SILENE GALLICA

Family:- CARYOPHYLLACEAE/Sect. SILENE

Common Names:- Small-flowered catchfly

Synonyms:- Corone gallica, Oncerum gallicum, Silene arvensis.

Meaning:- Silene (Gr) A name used by the Greek philosopher Theophrastus for
catchfly.
                  Gallica (L) From France, French.       
                
General description:- Very variable short to medium sticky-hairy annual.

Stems:-
1) 5-45 cm, erect, simple to much-branched, pubescent, viscid above or glabrous.

Leaves:-
1) Opposite, simple, narrow, linear to lanceolate, only the lower ones petiolate, very
    hairy.

Flowers:-
1) White or pink, often with red marks at the base of the petals, from 6-10mm,
    erect, joined together in unilateral racemes.
2) Corolla, with 5 free petals, indented or not.
3) Calyx, with 5 bulbous sepals, from 7-10 mm long, tightened at the top, with a
    protruding vein masking the base of the petals.
4) Stamens,10 including 5 a little shorter.
5) Styles, 3

Fruit:-
1) Capsule, 6-9 mm; carpophore usually 1 mm or less.
2) Seeds, dark brown; faces deeply concave, covered in numerous small striated
   tubercules.

Key features:-
1) Calyx 7-10 mm.
2) Carpophore less than 1 mm.
3) Seeds with excavate face and wide, flat or concave back.

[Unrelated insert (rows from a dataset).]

gapfilled_cpd00034_c0 (C-CoMP-STC/GEM-mit1002): Purine metabolism
Organism: an organism or community that the file does not name
79 reactions and 54 genes.
The model file names no subsystems; reactions are grouped by the subsystem or pathway that their identifiers have in BiGG, VMH, KEGG or MetaCyc.

reaction | equation | compartment | EC | gene rule | PMID
rxn01962_c0: XTP pyrophosphohydrolase | H2O + XTP → PPi + 2 H+ + XMP | cytosol | 3.6.1.-, 3.6.1.19, 3.6.1.66 | 916 | -
rxn00917_c0: Xanthosine-5'-phosphate:L-glutamine amido-ligase (AMP-forming) | H2O + ATP + L-Glutamine + XMP → PPi + AMP + L-Glutamate + 3 H+ + GMP | cytosol | 6.3.5.2 | 2680 or 2680 | -
rxn00913_c0: Guanosine 5'-monophosphate phosphohydrolase | H2O + GMP → Phosphate + Guanosine | cytosol | 3.1.3.5 | 684 or 849 or 498 | -
rxn01226_c0: Guanosine ribohydrolase | H2O + Guanosine ⇌ D-Ribose + Guanine | cytosol | 3.2.2.1, 3.2.2.8 | 2886 | -
rxn01545_c0: Xanthosine ribohydrolase | H2O + Xanthosine ⇌ D-Ribose + XAN | cytosol | 3.2.2.1, 3.2.2.8 | 2886 | -
rxn01299_c0: Inosine ribohydrolase | H2O + Inosine ⇌ D-Ribose + HYXN | cytosol | 3.2.2.1, 3.2.2.2, 3.2.2.8 | 2886 | -
rxn00836_c0: IMP:diphosphate phospho-D-ribosyltransferase | PRPP + HYXN → PPi + H+ + IMP | cytosol | 2.4.2.8 | 1584 | -
rxn00838_c0: IMP:L-aspartate ligase (GDP-forming) | GTP + L-Aspartate + IMP → Phosphate + GDP + 2 H+ + Adenylosuccinate | cytosol | 6.3.4.4 | 516 | -
rxn00800_c0: N6-(1,2-dicarboxyethyl)AMP AMP-lyase (fumarate-forming) | Adenylosuccinate ⇌ AMP + Fumarate | cytosol | 4.3.2.2 | 1750 or 1750 | -
rxn03136_c0: 1-(5'-Phosphoribosyl)-5-amino-4-(N-succinocarboxamide)-imidazole AMP-lyase | SAICAR ⇌ H+ + Fumarate + AICAR | cytosol | 4.3.2.2 | 1750 | -
rxn03039_c0: 1-(5'-Phosphoribosyl)-5-amino-4-imidazolecarboxamide:pyrophosphate phosphoribosyltransferase | PPi + H+ + AICAR ⇌ PRPP + 5-Amino-4-imidazolecarboxyamide | cytosol | 2.4.2.7 | 2569 | -
rxn00139_c0: AMP:diphosphate phospho-D-ribosyltransferase | PRPP + Adenine → PPi + AMP + H+ | cytosol | 2.4.2.7, 2.4.2.8 | 2569 | -
rxn00790_c0: 5-phosphoribosylamine:diphosphate phospho-alpha-D-ribosyltransferase (glutamate-amidating) | H2O + L-Glutamine + PRPP → PPi + L-Glutamate + H+ + 5-Phosphoribosylamine | cytosol | 2.4.2.14 | 2439 | -
rxn02895_c0: 5-Phospho-D-ribosylamine:glycine ligase (ADP-forming) | ATP + Glycine + 5-Phosphoribosylamine → ADP + Phosphate + H+ + GAR | cytosol | 6.3.4.13 | 3840 | -
rxn03004_c0: 10-Formyltetrahydrofolate:5'-phosphoribosylglycinamide formyltransferase | 10-Formyltetrahydrofolate + GAR ⇌ H+ + Tetrahydrofolate + N-Formyl-GAR | cytosol | 2.1.2.2 | 2135 | -
rxn03137_c0: 10-Formyltetrahydrofolate:5'-phosphoribosyl-5-amino-4-imidazolecarboxamide formyltransferase | 10-Formyltetrahydrofolate + AICAR ⇌ Tetrahydrofolate + FAICAR | cytosol | 2.1.2.3 | 3838 | -
rxn00832_c0: IMP 1,2-hydrolase (decyclizing) | H2O + IMP ⇌ FAICAR | cytosol | 2.1.2.3, 3.5.4.10 | 3838 | -
rxn03084_c0: 5'-Phosphoribosylformylglycinamide:L-glutamine amido-ligase (ADP-forming) | H2O + ATP + L-Glutamine + N-Formyl-GAR → ADP + Phosphate + L-Glutamate + H+ + 5'-Phosphoribosylformylglycinamidine | cytosol | 6.3.5.3 | 1000 and 1000 | -
rxn02937_c0: 2-(Formamido)-N1-(5-phosphoribosyl)acetamidine cyclo-ligase (ADP-forming) | ATP + 5'-Phosphoribosylformylglycinamidine → ADP + Phosphate + H+ + AIR | cytosol | 6.3.3.1 | 2134 | -
rxn05114_c0: 5-amino-1-(5-phospho-D-ribosyl)imidazole:carbon-dioxide ligase (ADP-forming) | ATP + H2CO3 + AIR → ADP + Phosphate + H+ + 5-phosphoribosyl-5-carboxyaminoimidazole | cytosol | 6.3.4.18 | 506 | -
rxn05115_c0: 5-carboxyamino-1-(5-phospho-D-ribosyl)imidazole carboxymutase | 5-phosphoribosyl-5-carboxyaminoimidazole ⇌ 5'-Phosphoribosyl-4-carboxy-5-aminoimidazole | cytosol | 5.4.99.18 | 505 | -
rxn03147_c0: 1-(5-Phosphoribosyl)-5-amino-4-carboxyimidazole:L-aspartate ligase (ADP-forming) | ATP + L-Aspartate + 5'-Phosphoribosyl-4-carboxy-5-aminoimidazole → ADP + Phosphate + H+ + SAICAR | cytosol | 6.3.2.6 | 2120 | -
rxn00915_c0: GMP:diphosphate 5-phospho-alpha-D-ribosyltransferase | PRPP + Guanine → PPi + H+ + GMP | cytosol | 2.4.2.22, 2.4.2.7, 2.4.2.8 | 1584 | -
rxn00239_c0: ATP:GMP phosphotransferase | ATP + H+ + GMP ⇌ ADP + GDP | cytosol | 2.7.4.8 | 101 | -
rxn00831_c0: Inosine 5'-monophosphate phosphohydrolase | H2O + IMP → Phosphate + Inosine | cytosol | 3.1.3.5, 3.1.3.99 | 849 or 498 or 684 | -
rxn00834_c0: IMP:NAD+ oxidoreductase | H2O + NAD + IMP ⇌ NADH + H+ + XMP | cytosol | 1.1.1.205 | 2681 | -
rxn01961_c0: Xanthosine 5'-phosphate phosphohydrolase | H2O + XMP → Phosphate + Xanthosine | cytosol | 3.1.3.5 | 684 or 849 or 498 | -
rxn01297_c0: hypoxanthine:NAD+ oxidoreductase | H2O + NAD + HYXN ⇌ NADH + H+ + XAN | cytosol | 1.17.1.4 | 1511 or 1511 or 1510 or 2831 | -
rxn01522_c0: xanthine:NAD+ oxidoreductase | H2O + NAD + XAN → NADH + H+ + Urate | cytosol | 1.1.1.204, 1.17.1.4 | 2831 or (1510 and 1511 and 1511) | -
rxn01523_c0: Urate:oxygen oxidoreductase | H2O + O2 + Urate → H2O2 + 5-Hydroxyisourate | cytosol | 1.7.3.3 | - | -
rxn04453_c0: 5-Hydroxyisourate amidohydrolase | H2O + 5-Hydroxyisourate → H+ + 5-Hydroxy-2-oxo-4-ureido-2,5-dihydro-1H-imidazole-5-carboxylate | cytosol | 3.5.2.17 | 1507 | -
rxn24134_c0: 5-hydroxy-2-oxo-4-ureido-2,5-dihydro-1H-imidazole-5-carboxylate carboxy-lyase [(S)-allantoin-forming] | H+ + 5-Hydroxy-2-oxo-4-ureido-2,5-dihydro-1H-imidazole-5-carboxylate → CO2 + (S)-(+)-allantoin | cytosol | 4.1.1.97 | 1508 | -
rxn15334_c0: (S)(+)-Allantoin amidohydrolase | H2O + (S)-(+)-allantoin → H+ + Allantoate | cytosol | 3.5.2.5 | - | -
rxn01747_c0: allantoate amidinohydrolase (decarboxylating) | H2O + 2 H+ + Allantoate ⇌ CO2 + NH3 + Ureidoglycine | cytosol | 3.5.3.9 | - | -
rxn04457_c0: rxn04457 | 5-Hydroxy-2-oxo-4-ureido-2,5-dihydro-1H-imidazole-5-carboxylate → CO2 + (R)-Allantoin | cytosol | - | - | -
rxn16356_c0: urate,NADH:oxygen oxidoreductase (5-hydroxyisourate forming) | NADH + O2 + H+ + Urate → H2O + NAD + 5-Hydroxyisourate | cytosol | 1.14.13.113 | - | -
rxn00926_c0: Adenine aminohydrolase | H2O + H+ + Adenine ⇌ NH3 + HYXN | cytosol | 3.5.4.2 | - | -
rxn01358_c0: inosine:phosphate alpha-D-ribosyltransferase | HYXN + Ribose 1-phosphate → Phosphate + Inosine | cytosol | 2.4.2.1, 2.4.2.15 | - | -
rxn01225_c0: Guanine aminohydrolase | H2O + H+ + Guanine → NH3 + XAN | cytosol | 3.5.4.3 | 1506 | -
rxn01548_c0: guanosine:phosphate alpha-D-ribosyltransferase | Guanine + Ribose 1-phosphate → Phosphate + Guanosine | cytosol | 2.4.2.1, 2.4.2.15 | - | -
rxn00097_c0: ATP:AMP phosphotransferase | ATP + AMP + H+ ⇌ 2 ADP | cytosol | 2.7.4.3 | 2561 | -
rxn00237_c0: ATP:GDP phosphotransferase | ATP + GDP ⇌ ADP + GTP | cytosol | 2.7.4.6 | 2695 | -
rxn00132_c0: Adenosine 5'-monophosphate phosphohydrolase | H2O + AMP → Phosphate + Adenosine | cytosol | 3.1.3.5 | 684 or 3870 | -
rxn01137_c0: Adenosine aminohydrolase | H2O + H+ + Adenosine → NH3 + Inosine | cytosol | 3.5.4.4 | 1516 or 2845 | -
rxn01138_c0: Adenosine:phosphate alpha-D-ribosyltransferase | Phosphate + Adenosine ⇌ Adenine + Ribose 1-phosphate | cytosol | 2.4.2.1 | - | -
rxn00095_c0: P1,P4-bis(5'-adenosyl)-tetraphosphate nucleotidebisphosphohydrolase | H2O + AppppA → 2 ADP | cytosol | 3.6.1.41 | 759 | -
rxn00236_c0: GDP phosphohydrolase | H2O + GDP → Phosphate + 2 H+ + GMP | cytosol | 3.6.1.42, 3.6.1.5, 3.6.1.6 | 476 | -
rxn00775_c0: ADPribose ribophosphohydrolase | H2O + ADPribose → AMP + 2 H+ + ribose-5-phosphate | cytosol | 3.6.1.-, 3.6.1.13, 3.6.1.21 | 651 or 1417 | -
rxn05231_c0: 2'-Deoxyadenosine 5'-diphosphate:oxidized-thioredoxin 2'-oxidoreductase | ADP + trdrd → H2O + dADP + trdox | cytosol | 1.17.4.1 | 2111 or 2110 | -
rxn01127_c0: ATP:dAMP phosphotransferase | ATP + H+ + dAMP ⇌ ADP + dADP | cytosol | 2.7.4.11, 2.7.4.3 | 2561 | -
rxn00840_c0: dATP:pyruvate 2-O-phosphotransferase | Pyruvate + dATP ⇌ Phosphoenolpyruvate + H+ + dADP | cytosol | 2.7.1.40 | 2326 | -
rxn01354_c0: dGTP:pyruvate 2-O-phosphotransferase | Pyruvate + dGTP ⇌ Phosphoenolpyruvate + H+ + dGDP | cytosol | 2.7.1.40 | 2326 | -
rxn01509_c0: ATP:(d)GMP phosphotransferase | ATP + H+ + dGMP ⇌ ADP + dGDP | cytosol | 2.7.4.12, 2.7.4.8 | 101 | -
rxn01353_c0: ATP:dGDP phosphotransferase | ATP + dGDP ⇌ ADP + dGTP | cytosol | 2.7.4.6 | 2695 | -
rxn01352_c0: dGTP triphosphohydrolase | H2O + dGTP ⇌ Deoxyguanosine + Triphosphate | cytosol | 3.1.5.1 | 2224 | -
rxn01351_c0: 2'-Deoxyguanosine 5'-triphosphate diphosphohydrolase | H2O + dGTP → PPi + 2 H+ + dGMP | cytosol | 3.6.1.-, 3.6.1.19 | 775 | -
rxn01445_c0: 2'-Deoxyguanosine 5'-monophosphate phosphohydrolase | H2O + dGMP → Phosphate + Deoxyguanosine | cytosol | 3.1.3.5 | 684 or 849 or 498 | -
rxn00839_c0: ATP:dADP phosphotransferase | ATP + dADP ⇌ ADP + dATP | cytosol | 2.7.4.6 | 2695 | -
rxn00379_c0: ATP:sulfate adenylyltransferase | ATP + Sulfate → PPi + APS | cytosol | 2.7.7.4 | 1235 or 1232 | -
rxn00361_c0: ATP:adenylylsulfate 3'-phosphotransferase | ATP + APS → ADP + 3-phosphoadenylylsulfate + H+ | cytosol | 2.7.1.25 | 1234 | -
rxn00304_c0: GTP:pyruvate 2-O-phosphotransferase | Pyruvate + GTP → GDP + Phosphoenolpyruvate + H+ | cytosol | 2.7.1.40 | 2326 | -
rxn00303_c0: ATP:GTP 3'-diphosphotransferase | ATP + GTP → AMP + 2 H+ + Guanosine 5'-triphosphate,3'-diphosphate | cytosol | 2.7.6.5 | 103 or 774 | -
rxn02449_c0: Guanosine 3'-diphosphate 5'-triphosphate 5'-phosphohydrolase | H2O + Guanosine 5'-triphosphate,3'-diphosphate → Phosphate + H+ + Guanosine 3',5'-bis(diphosphate) | cytosol | 3.6.1.11, 3.6.1.40 | 498 | -
rxn00242_c0: guanosine-3',5'-bis(diphosphate) 3'-diphosphohydrolase | H2O + Guanosine 3',5'-bis(diphosphate) → PPi + GDP | cytosol | 3.1.7.2 | 103 | -
rxn00065_c0: ATP diphosphate-lyase (cyclizing; 3',5'-cyclic-AMP-forming) | ATP → PPi + H+ + cAMP | cytosol | 4.6.1.1 | 404 or 2823 | -
rxn00140_c0: Adenosine 3',5'-phosphate 5'-nucleotidohydrolase | H2O + cAMP ⇌ AMP + H+ | cytosol | 3.1.4.17, 3.1.4.53 | 653 | -
rxn00241_c0: GTP phosphohydrolase (vesicle-releasing) | H2O + GTP → Phosphate + GDP + H+ | cytosol | 3.6.1.15, 3.6.1.5, 3.6.5.1 | 481 | -
rxn01507_c0: 2'-Deoxyadenosine 5'-monophosphate phosphohydrolase | H2O + dAMP → Phosphate + Deoxyadenosine | cytosol | 3.1.3.5 | 684 or 849 or 498 | -
rxn01858_c0: Deoxyadenosine aminohydrolase | H2O + H+ + Deoxyadenosine → NH3 + Deoxyinosine | cytosol | 3.5.4.4 | 1516 or 2845 | -
rxn00301_c0: GTP diphosphohydrolase (diphosphate-forming) | H2O + GTP → PPi + 2 H+ + GMP | cytosol | 3.6.1.19, 3.6.1.8 | 775 | -
rxn05233_c0: 2'-Deoxyguanosine 5'-diphosphate:oxidized-thioredoxin 2'-oxidoreductase | GDP + trdrd → H2O + dGDP + trdox | cytosol | 1.17.4.1 | 2127 or 500 or 1266 or 2111 or 2110 | -
rxn00063_c0: ATP diphosphohydrolase (diphosphate-forming) | H2O + ATP → PPi + AMP + 2 H+ | cytosol | 3.6.1.8 | 775 | -
rxn02517_c0: ATP:dIDP phosphotransferase | ATP + dIDP ⇌ ADP + dITP | cytosol | 2.7.4.6 | 2695 | -
rxn02518_c0: 2'-Deoxyinosine-5'-triphosphate pyrophosphohydrolase | H2O + dITP → PPi + 2 H+ + dIMP | cytosol | 3.6.1.-, 3.6.1.19 | 916 | -
rxn00327_c0: (S)-ureidoglycolate amidohydrolase (decarboxylating) | H2O + 2 H+ + Ureidoglycolate → CO2 + 2 NH3 + Glyoxalate | cytosol | 3.5.1.116, 3.5.3.19 | - | -
rxn01139_c0: adenosine 3'-phosphate phosphohydrolase | H2O + 3'-AMP → Phosphate + Adenosine | cytosol | 3.1.3.6 | - | -
rxn00514_c0: Inosine 5'-triphosphate pyrophosphohydrolase | H2O + ITP → PPi + 2 H+ + IMP | cytosol | 3.6.1.-, 3.6.1.19, 3.6.1.8 | 916 | -
rxn00515_c0: ATP:IDP phosphotransferase | ATP + IDP ⇌ ADP + ITP | cytosol | 2.7.4.6 | 2695 | -
rxn00513_c0: ITP phosphohydrolase | H2O + ITP → Phosphate + H+ + IDP | cytosol | 3.6.1.-, 3.6.1.15, 3.6.1.5 | 3869 | -

Genes: 1584, 1750, 2569, 1511, 1510, 2831, 916, 653, 1234, 103, 2561, 684, 849, 498, 2326, 2680, 2886, 2439, 2695, 3870, 516, 2224, 759, 101, 2120, 476, 3838, 505, 651, 1417, 3840, 2111, 2110, 1235, 1232, 774, 404, 2823, 2134, 2681, 481, 775, 1000, 3869, 2127, 500, 1266, 1507, 1506, 506, 2135, 1516, 2845, 1508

Habitat:- Generally as a weed of fallow fields, olive groves, vineyards and
roadsides,
sometimes in coastal habitats or on rocky slopes with dry open shrubby vegetation.
0-600(-1100) m.

Distribution:- Widespread and common throughout the Mediterranean. Fairly
widespread on Crete, more common in the west.

Flowering time:- Mar-June.

Photos by:- Steve Lenton
SPECIES DESCRIPTION
GLOSSARY OF TERMS USED

Calyx:- A collective name for the sepals - the outer whorl of organs in most flowers.
Capsule:- Dry fruit that opens when ripe. splitting from the apex to the base into
separate segments known as valves.
Carpophore:- The fruit bearing stalk  A prolongation of the receptacle or floral axis
bearing the carpels or ovary.
Corolla:- Collective name for the petals.

Glabrous:- Without hairs, hairless.

Lanceolate:- Lance-shaped: more or less elliptical but broadest below the middle.
Linear:- Narrow and parallel-sided. Narrow, much longer than wide.

Petal:- The inner perianth segments when they clearly differ from the outer.
Petiolate:- Having a leaf stalk.
Pubescent:- Covered with fine short soft hairs, downy.

Raceme:- A spike-like inflorescence in which the individual flowers are stalked.

Sepal:- A member of the outer perianth whorl in most flowers. collectively making
up the calyx.
Stamen:- Pollen-producing reproductive organ, typically consisting of a stalk called
the filament and an anther.
Striate:- With parallel longitudinal grooves.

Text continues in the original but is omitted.